We all know how badly technology is decaying in the US, and we also know how very little most people care about it. But you do, if you’ve got any reason at all to look at this blog. Here’s another road sign on the route to perdition: the demise of an historic technological university.
The Polytechnic Institute of Brooklyn, lately going by several other names as it underwent structural changes leading to its forthcoming dissolution, was one of several specialized colleges in the New York City area that arose from the industrialization of the 19th century, and the enormous need for education in the sciences and engineering. For many years it also served the particularly urban need for night school as working people tried to improve themselves and get better jobs, or ones relevant to new industries.
The very focused, and often down and dirty role of Poly and similar institutions was a necessary component to the growth of science and technology. These schools did not transition, like MIT or Stanford, to eminence through strong government or industrial linkages; in effect they missed the boat, over and over again, through mismanagement, wrong locations, or simple lack of resources. However, the story of the poor immigrant, or the kid from the projects, who cobbled up a career the hard way, taking the subway to a better life , is a good story, and an American wonder.
Now, this school, that I attended more because of full support than anything else, is headed for history, as another institution, also having failed to subsist on technology, has grasped the opportunity to, in brief, trash Poly in order to get its newly valuable urban real estate.
Poly was very early in high vacuum and thin films, and also had enviable strength in x-ray diffraction, polymer science, and even microwaves. Graduates fanned out to staff a considerable industrial expansion around New York and, especially, Long Island. Up to the 1960’s the area was known for emergent technology and related manufacturing. Then, as always happens in the US, industry moved westward, California captured the microelectronic banner, and factories began to close. Powerhouse cities, such as Bridgeport, Connecticut, went dark, and the aircraft and space industries of Long Island fractioned into yet more suburban housing sprawl.
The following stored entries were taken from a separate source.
Path2Models BMID000000142724: Tetracycline biosynthesis
Organism: Riemerella anatipestifer (strain ATCC 11845 / DSM 15868 / JCM 9532 / NCTC 11014)
1 reaction and 4 genes.
The model assigns no subsystems; reactions are grouped by the KEGG pathway of their KEGG reaction. Arrows are two-way because the pipeline did not curate directions.

- H(+) + malonyl-CoA(5-) + ADP + phosphate <-> acetyl-CoA(4-) + ATP + bicarbonate in the intracellular. Acetyl-CoA:carbon-dioxide ligase (ADP-forming) (EC 6.4.1.2), encoded by RA0C_1090 or RA0C_1176 or RA0C_1260 or RA0C_1261.
One subsystem of AGORA2 Bifidobacterium breve MCC 1454, a genome-scale metabolic model of Bifidobacterium breve MCC 1454, version 2.01: 5 reactions and 7 genes.

reaction | equation | compartment | EC | gene rule | PMID
glutamate racemase | D-Glutamate <=> L-glutamate | cytosol | 5.1.1.3 | BBM1454_RS04120 | -
Glutamine Synthetase | ATP + L-glutamate + Ammonium => ADP + L-glutamine + H+ + phosphate | cytosol | 6.3.1.2 | BBM1454_RS04245 or BBM1454_RS07345 | -
glutaminase | L-glutamine + H2O => L-glutamate + Ammonium | cytosol | 1.4.1.13, 1.4.7.1, 3.5.1.2, 3.5.1.38, 4.3.3.6, 6.3.4.2, 6.3.5.2, 6.3.5.4, 6.3.5.5 | BBM1454_RS04900 | -
glutamate dehydrogenase (NADP) | L-glutamate + H2O + NADP+ <=> 2-Oxoglutarate + H+ + NADPH + Ammonium | cytosol | 1.4.1.4 | BBM1454_RS01445 | -
L-Glutamate:NADP+ oxidoreductase (transaminating) | 2 L-glutamate + NADP+ <=> 2-Oxoglutarate + L-glutamine + H+ + NADPH | cytosol | 1.4.1.13 | BBM1454_RS06325 and BBM1454_RS06320 | -

Genes: BBM1454_RS04245, BBM1454_RS07345, BBM1454_RS01445, BBM1454_RS04900, BBM1454_RS06325, BBM1454_RS06320, BBM1454_RS04120

Subsystem: Glutamate metabolism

There was nothing unusual about this progression; it had happened almost two centuries ago in Vermont and Maine, and left behind vast brick factories, hydro dams, and suddenly irrelevant educational institutions. Today, one can buy a big mill less than a two hour drive from Manhattan for taxes due, or less than the cost of a new roof. So there shouldn’t be anything sad about Poly selling out; after all, it didn’t stand a chance of reviving, did it?
Here’s the rub, and the reason for this post. With no national goal-setting in technology, the US is blindly pissing away its former leadership in most of the important areas, is graduating an ever-diminishing fraction of the people most critical to the present economy, let alone that of the future, and, as long as profit can somehow be made on short-term, dangerous deals, our country is seemingly complacent about the entire prospect. A prospect, I think, whose side-effects include the loss of manufacturing, most of the middle class, military credibility, and any chance of 21st century leadership.
We should regard our educational base, as underfunded and scattershot as it is, as the most vital resource for reversing the technological degeneration. Every school, like Poly, that can’t pay its light bill, or compete for the bright kids with Wall St. , is an endangered species needing protection. We blow the dollar equivalent of one medium size university each day in Iraq, but don’t seem to notice the missing engineers, the failed startups, the crumbling infrastructure, the moribund federal research budget, and here, the loss of opportunity.
On one level, we might call Poly a justifiable write-off; an organization that ignored a hundred important chances for success, a weak sister, a runt calf, a bad gambler, something that deserves to go away. On another level, though, it’s a demonstration that the rest of us are so blind to the needs of the future that we can’t see what we’re giving up.
UPDATE JULY 1 The Deed is Done! Poly is gone. I suppose that there’s a lot of letterhead to mulch, including blank diplomas.
April 7, 2008 at 12:48 pm |
And how do you know that NYU will “trash poly” and not keep it as a quality engineering school? Do you have some inside information on this?